For the small tribe of religiously devoted BMX freestylers, for whom riding was
a way of life, there was nothing more grating or irritating than an even larger
tribe that grew up around us: the tribe of posers—that band of kids who were
taken more with the accessories than the experience. The posers were the group
of rich kids who had all the best equipment, wore the latest shoes, sported the
latest styles, and then generally spent their time sitting on the sidelines
while the rest of us actually *rode *our bikes. They would scramble
their bikes to the top of the ramp, but never actually drop in for a round.
They’d be using all the right lingo on the deck of the pool, but never inch over
the coping. They’d mull around the parking lot talking a big game, but never
actually ride. They didn’t really want to ride; they were just after a look, an
identity by association.
I invoke this scene because I think poser is a relevant, important
term missing from Brett McCracken’s lexicon in Hipster Christianity: When
Church and Cool Collide. And in very important ways, McCracken’s project is
lexical. He spends several preparatory chapters amassing a catalog of terms that
will be regularly used in the book: cool, hip, trendy, fashionable, relevant,
savvy, stylish, even “supercool.” But because this lexicon doesn’t
include poser, McCracken’s analysis ends up being reductionistic: he thinks
anyone who looks like a “hipster” is really just trying to be “cool.” This, I
think, tells us more about Mr. McCracken than it does about so-called hipster
Christianity.
The general upshot of McCracken’s book seems to be remarkably similar to Tullian
Tchividjian’s Unfashionable—namely, that Christians should be wary of
trying to be au courant lest the desire to be “with it” trump the
peculiarity and strangeness of the gospel.1 In short, being cool is
dangerous because, in the process, the peculiar people of God become assimilated
to the status quo. In this respect, the conclusion to Hipster
Christianity reads like a gentler rendition of the more strident rants
we’ve heard from people like D. A. Carson and David Wells (who is generously
cited in the last three chapters of the book). The only difference is the
target: whereas Wells and Carson (rightly, I should add) criticized the
therapeutic, seeker-sensitive Willow Creeks and Saddlebacks of the boomer
generation, McCracken sets his sights on his own generation: hip millennials who
are taken with incense, hemp clothing, Wendell Berry, and Amnesty International.
McCracken is worried that this is just the next generation of cultural
assimilation in the name of relevance.
But his analysis only works if, in fact, all hipsters are really just posers.
That is, McCracken effectively reduces all hipsters to posers
precisely because he can only imagine someone adopting such a lifestyle in
order to be cool. Let me say it again: this tells us more about McCracken than
it does about those young Christians who are spurning conservative, bourgeois
values.
I would think McCracken is too young to be this cynical. So I suggest something
else is at work here: what we have in Hipster Christianity is a jaded
ethnography written by someone who spent a youth-group-lifetime trying to be one
of the cool kids. As such, it seems he can only imagine someone adopting a
hipster lifestyle in order to strike a pose.
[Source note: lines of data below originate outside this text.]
Thiamine diphosphate biosynthesis in Streptomyces dioscori

Class: Cofactor biosynthesis. Proteins placed by automatic annotation (unreviewed entries).

Sub-pathway: 4-amino-2-methyl-5-diphosphomethylpyrimidine from 5-amino-1-(5-phospho-D-ribosyl)imidazole
Step 2 of 3: hydroxymethylpyrimidine kinase (EC 2.7.1.49); phosphooxymethylpyrimidine kinase (EC 2.7.4.7). Genes: thiD (C6Y14_40385, A0A2P8PUR0)
  4-amino-5-hydroxymethyl-2-methylpyrimidine + ATP = 4-amino-2-methyl-5-(phosphooxymethyl)pyrimidine + ADP + H(+) [RHEA:23096]
  4-amino-2-methyl-5-(phosphooxymethyl)pyrimidine + ATP = 4-amino-2-methyl-5-(diphosphooxymethyl)pyrimidine + ADP [RHEA:19893]

Sub-pathway: thiamine phosphate from 4-amino-2-methyl-5-diphosphomethylpyrimidine and 4-methyl-5-(2-phosphoethyl)-thiazole
Step 1 of 1: thiamine phosphate synthase (EC 2.5.1.3). Genes: thiE (C6Y14_16545, A0A2P8Q707)
  4-methyl-5-(2-phosphooxyethyl)-thiazole + 4-amino-2-methyl-5-(diphosphooxymethyl)pyrimidine + H(+) = thiamine phosphate + diphosphate [RHEA:22328]
  2-[(2R,5Z)-2-carboxy-4-methylthiazol-5(2H)-ylidene]ethyl phosphate + 4-amino-2-methyl-5-(diphosphooxymethyl)pyrimidine + 2 H(+) = thiamine phosphate + CO2 + diphosphate [RHEA:47844]
  2-(2-carboxy-4-methylthiazol-5-yl)ethyl phosphate + 4-amino-2-methyl-5-(diphosphooxymethyl)pyrimidine + 2 H(+) = thiamine phosphate + CO2 + diphosphate [RHEA:47848]

Sub-pathway: thiamine diphosphate from thiamine phosphate
Step 1 of 1: thiamine-phosphate kinase (EC 2.7.4.16). Genes: thiL (C6Y14_40390, A0A2P8PUV9)
  thiamine phosphate + ATP = thiamine diphosphate + ADP [RHEA:15913]

Not placed at a step:
Member: glycine oxidase (EC 1.4.3.19). Genes: thiO (C6Y14_25980, A0A2P8Q1W5), thiO (C6Y14_16525, A0A2P8Q7T7)
  glycine + O2 + H2O = glyoxylate + H2O2 + NH4(+) [RHEA:11532]
Member: phosphomethylpyrimidine synthase (EC 4.1.99.17). Genes: thiC (C6Y14_32360, A0A2P8PYU3)
  5-amino-1-(5-phospho-beta-D-ribosyl)imidazole + S-adenosyl-L-methionine = 4-amino-2-methyl-5-(phosphooxymethyl)pyrimidine + CO + 5'-deoxyadenosine + formate + L-methionine + 3 H(+) [RHEA:24840]
Member: thiazole synthase (EC 2.8.1.10). Genes: thiG (C6Y14_16515, A0A2P8Q712)
  [ThiS sulfur-carrier protein]-C-terminal-Gly-aminoethanethioate + 2-iminoacetate + 1-deoxy-D-xylulose 5-phosphate = [ThiS sulfur-carrier protein]-C-terminal Gly-Gly + 2-[(2R,5Z)-2-carboxy-4-methylthiazol-5(2H)-ylidene]ethyl phosphate + 2 H2O + H(+) [RHEA:26297]
Organism: Avrilella dinanensis. Proteins placed by automatic annotation (unreviewed entries).

Sub-pathway: thiamine diphosphate from thiamine phosphate
Step 1 of 1: thiamine-phosphate kinase (EC 2.7.4.16). Genes: thiL (CDL10_05275, A0A2M9R590)
  thiamine phosphate + ATP = thiamine diphosphate + ADP [RHEA:15913]

Pathway: thiamine diphosphate biosynthesis (cofactor biosynthesis) in Avrilella dinanensis.
Thiamine diphosphate biosynthesis in Bacillus pumilus SAFR-032

Class: Cofactor biosynthesis. Proteins placed by automatic annotation (unreviewed entries).

Sub-pathway: thiamine diphosphate from thiamine phosphate
Step 1 of 1: thiamine-phosphate kinase (EC 2.7.4.16). Genes: thiL (BPUM_0521, A8FAE9)
  thiamine phosphate + ATP = thiamine diphosphate + ADP [RHEA:15913]

Not placed at a step:
Member: glycine oxidase (EC 1.4.3.19). Genes: BPUM_1096 (A8FC13)
  glycine + O2 + H2O = glyoxylate + H2O2 + NH4(+) [RHEA:11532]
Member: aminopyrimidine aminohydrolase (EC 3.5.99.2). Genes: BPUM_1094 (A8FC11), BPUM_3574 (A8FJ01)
  4-amino-5-aminomethyl-2-methylpyrimidine + H2O = 4-amino-5-hydroxymethyl-2-methylpyrimidine + NH4(+) [RHEA:31799]
  thiamine + H2O = 5-(2-hydroxyethyl)-4-methylthiazole + 4-amino-5-hydroxymethyl-2-methylpyrimidine + H(+) [RHEA:17509]
Thiamine diphosphate biosynthesis in Halosegnis rubeus

Class: Cofactor biosynthesis. Proteins placed by automatic annotation (unreviewed entries).

Sub-pathway: 4-methyl-5-(2-phosphoethyl)-thiazole from 5-(2-hydroxyethyl)-4-methylthiazole
Step 1 of 1: hydroxyethylthiazole kinase (EC 2.7.1.50). Genes: thiM (DM867_11065, A0A5N5U520)
  5-(2-hydroxyethyl)-4-methylthiazole + ATP = 4-methyl-5-(2-phosphooxyethyl)-thiazole + ADP + H(+) [RHEA:24212]

Sub-pathway: thiamine phosphate from 4-amino-2-methyl-5-diphosphomethylpyrimidine and 4-methyl-5-(2-phosphoethyl)-thiazole
Step 1 of 1: thiamine phosphate synthase (EC 2.5.1.3). Genes: thiE (DM867_11060, A0A5N5U394)
  2-(2-carboxy-4-methylthiazol-5-yl)ethyl phosphate + 4-amino-2-methyl-5-(diphosphooxymethyl)pyrimidine + 2 H(+) = thiamine phosphate + CO2 + diphosphate [RHEA:47848]
  2-[(2R,5Z)-2-carboxy-4-methylthiazol-5(2H)-ylidene]ethyl phosphate + 4-amino-2-methyl-5-(diphosphooxymethyl)pyrimidine + 2 H(+) = thiamine phosphate + CO2 + diphosphate [RHEA:47844]
  4-methyl-5-(2-phosphooxyethyl)-thiazole + 4-amino-2-methyl-5-(diphosphooxymethyl)pyrimidine + H(+) = thiamine phosphate + diphosphate [RHEA:22328]

Sub-pathway: thiamine diphosphate from thiamine phosphate
Step 1 of 1: thiamine-phosphate kinase (EC 2.7.4.16). Genes: thiL (DM867_05420, A0A5N5U7K7)
  thiamine phosphate + ATP = thiamine diphosphate + ADP [RHEA:15913]

Not placed at a step:
Member: sulfide-dependent adenosine diphosphate thiazole synthase (EC 2.4.2.59). Genes: thi4 (DM867_09335, A0A5N5U719)
  hydrogen sulfide + glycine + NAD(+) = ADP-5-ethyl-4-methylthiazole-2-carboxylate + nicotinamide + 3 H2O + H(+) [RHEA:55704]
Thiamine diphosphate biosynthesis in Erwinia mallotivora

Class: Cofactor biosynthesis. Proteins placed by automatic annotation (unreviewed entries).

Sub-pathway: 4-methyl-5-(2-phosphoethyl)-thiazole from 5-(2-hydroxyethyl)-4-methylthiazole
Step 1 of 1: hydroxyethylthiazole kinase (EC 2.7.1.50). Genes: thiM (BG55_12485, A0A014MAZ5)
  5-(2-hydroxyethyl)-4-methylthiazole + ATP = 4-methyl-5-(2-phosphooxyethyl)-thiazole + ADP + H(+) [RHEA:24212]

Sub-pathway: thiamine phosphate from 4-amino-2-methyl-5-diphosphomethylpyrimidine and 4-methyl-5-(2-phosphoethyl)-thiazole
Step 1 of 1: thiamine phosphate synthase (EC 2.5.1.3). Genes: thiE (BG55_03950, A0A014Q0P8)
  2-[(2R,5Z)-2-carboxy-4-methylthiazol-5(2H)-ylidene]ethyl phosphate + 4-amino-2-methyl-5-(diphosphooxymethyl)pyrimidine + 2 H(+) = thiamine phosphate + CO2 + diphosphate [RHEA:47844]
  2-(2-carboxy-4-methylthiazol-5-yl)ethyl phosphate + 4-amino-2-methyl-5-(diphosphooxymethyl)pyrimidine + 2 H(+) = thiamine phosphate + CO2 + diphosphate [RHEA:47848]
  4-methyl-5-(2-phosphooxyethyl)-thiazole + 4-amino-2-methyl-5-(diphosphooxymethyl)pyrimidine + H(+) = thiamine phosphate + diphosphate [RHEA:22328]

Sub-pathway: thiamine phosphate from thiamine
Step 1 of 1: thiamine kinase (EC 2.7.1.89). Genes: thiK (BG55_16475, A0A014PUK9)
  thiamine + ATP = thiamine phosphate + ADP + H(+) [RHEA:12012]

Sub-pathway: thiamine diphosphate from thiamine phosphate
Step 1 of 1: thiamine-phosphate kinase (EC 2.7.4.16). Genes: thiL (BG55_01535, A0A014Q1H2)
  thiamine phosphate + ATP = thiamine diphosphate + ADP [RHEA:15913]

Not placed at a step:
Member: tRNA uracil 4-sulfurtransferase (EC 2.8.1.4). Genes: thiI (BG55_01480, A0A014NC82)
  [ThiI sulfur-carrier protein]-S-sulfanyl-L-cysteine + a uridine in tRNA + 2 reduced [2Fe-2S]-[ferredoxin] + ATP + H(+) = [ThiI sulfur-carrier protein]-L-cysteine + a 4-thiouridine in tRNA + 2 oxidized [2Fe-2S]-[ferredoxin] + AMP + diphosphate [RHEA:24176]
  [ThiS sulfur-carrier protein]-C-terminal Gly-Gly-AMP + S-sulfanyl-L-cysteinyl-[cysteine desulfurase] + AH2 = [ThiS sulfur-carrier protein]-C-terminal-Gly-aminoethanethioate + L-cysteinyl-[cysteine desulfurase] + A + AMP + 2 H(+) [RHEA:43340]
Member: phosphomethylpyrimidine synthase (EC 4.1.99.17). Genes: thiC (BG55_03955, A0A014NBI6)
  5-amino-1-(5-phospho-beta-D-ribosyl)imidazole + S-adenosyl-L-methionine = 4-amino-2-methyl-5-(phosphooxymethyl)pyrimidine + CO + 5'-deoxyadenosine + formate + L-methionine + 3 H(+) [RHEA:24840]
Member: thiazole synthase (EC 2.8.1.10). Genes: thiG (BG55_03935, A0A014MF74)
  [ThiS sulfur-carrier protein]-C-terminal-Gly-aminoethanethioate + 2-iminoacetate + 1-deoxy-D-xylulose 5-phosphate = [ThiS sulfur-carrier protein]-C-terminal Gly-Gly + 2-[(2R,5Z)-2-carboxy-4-methylthiazol-5(2H)-ylidene]ethyl phosphate + 2 H2O + H(+) [RHEA:26297]
Other members. Genes: BG55_12480 (A0A014N7B0)
Thiamine diphosphate biosynthesis in Aestuariibaculum sediminum

Class: Cofactor biosynthesis. Proteins placed by automatic annotation (unreviewed entries).

Sub-pathway: thiamine phosphate from 4-amino-2-methyl-5-diphosphomethylpyrimidine and 4-methyl-5-(2-phosphoethyl)-thiazole
Step 1 of 1: thiamine phosphate synthase (EC 2.5.1.3). Genes: thiE (ICJ83_03910, A0A8J6UF86)
  2-(2-carboxy-4-methylthiazol-5-yl)ethyl phosphate + 4-amino-2-methyl-5-(diphosphooxymethyl)pyrimidine + 2 H(+) = thiamine phosphate + CO2 + diphosphate [RHEA:47848]
  2-[(2R,5Z)-2-carboxy-4-methylthiazol-5(2H)-ylidene]ethyl phosphate + 4-amino-2-methyl-5-(diphosphooxymethyl)pyrimidine + 2 H(+) = thiamine phosphate + CO2 + diphosphate [RHEA:47844]
  4-methyl-5-(2-phosphooxyethyl)-thiazole + 4-amino-2-methyl-5-(diphosphooxymethyl)pyrimidine + H(+) = thiamine phosphate + diphosphate [RHEA:22328]

Sub-pathway: thiamine diphosphate from thiamine phosphate
Step 1 of 1: thiamine-phosphate kinase (EC 2.7.4.16). Genes: thiL (ICJ83_02635, A0A8J6Q1D2)
  thiamine phosphate + ATP = thiamine diphosphate + ADP [RHEA:15913]

Not placed at a step:
Member: phosphomethylpyrimidine synthase (EC 4.1.99.17). Genes: thiC (ICJ83_03925, A0A8J6Q1U9)
  5-amino-1-(5-phospho-beta-D-ribosyl)imidazole + S-adenosyl-L-methionine = 4-amino-2-methyl-5-(phosphooxymethyl)pyrimidine + CO + 5'-deoxyadenosine + formate + L-methionine + 3 H(+) [RHEA:24840]
Member: thiazole synthase (EC 2.8.1.10). Genes: thiG (ICJ83_03905, A0A8J6U721)
  [ThiS sulfur-carrier protein]-C-terminal-Gly-aminoethanethioate + 2-iminoacetate + 1-deoxy-D-xylulose 5-phosphate = [ThiS sulfur-carrier protein]-C-terminal Gly-Gly + 2-[(2R,5Z)-2-carboxy-4-methylthiazol-5(2H)-ylidene]ethyl phosphate + 2 H2O + H(+) [RHEA:26297]
Thiamine diphosphate biosynthesis in Ligilactobacillus salitolerans

Class: Cofactor biosynthesis. Proteins placed by automatic annotation (unreviewed entries).

Member: tRNA uracil 4-sulfurtransferase (EC 2.8.1.4). Genes: thiI (LFYK43_04260, A0A401IR15)
  [ThiI sulfur-carrier protein]-S-sulfanyl-L-cysteine + a uridine in tRNA + 2 reduced [2Fe-2S]-[ferredoxin] + ATP + H(+) = [ThiI sulfur-carrier protein]-L-cysteine + a 4-thiouridine in tRNA + 2 oxidized [2Fe-2S]-[ferredoxin] + AMP + diphosphate [RHEA:24176]
  [ThiS sulfur-carrier protein]-C-terminal Gly-Gly-AMP + S-sulfanyl-L-cysteinyl-[cysteine desulfurase] + AH2 = [ThiS sulfur-carrier protein]-C-terminal-Gly-aminoethanethioate + L-cysteinyl-[cysteine desulfurase] + A + AMP + 2 H(+) [RHEA:43340]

This is confirmed by a crucial turn
in the book: McCracken identifies the “birth of the Christian hipster” in 2003,
“when the first issue of Relevant magazine was released” (88). Well,
this explains quite a lot. Did I mention that McCracken was also a longtime
contributor to Relevant magazine? IfRelevant magazine is the
epitome and embodiment of Christian hipsterdom, then pretty much everything
McCracken says makes sense. Relevantmagazine is simply the latest
in a long line of evangelical subcultural production: derivative, secondary,
reactionary, and dependent on wider cultural trends, all with the hopes of
showing that following Jesus doesn’t really require one to be a loser. Indeed,
the magazine’s very title is a signal that this is just the continuation of the
seeker-sensitive project of the megachurch. Its edgy rendition of evangelical
faith doesn’t really displace the fundamental, core values of a constituency
still comfortable with the status quo of bourgeois American individualism,
consumerism, nationalism, and militarism. In other words, being
a Relevant-hipster is the sort of thing you can add to your life
without really disrupting the rest of it. It’s a style, not a way of life.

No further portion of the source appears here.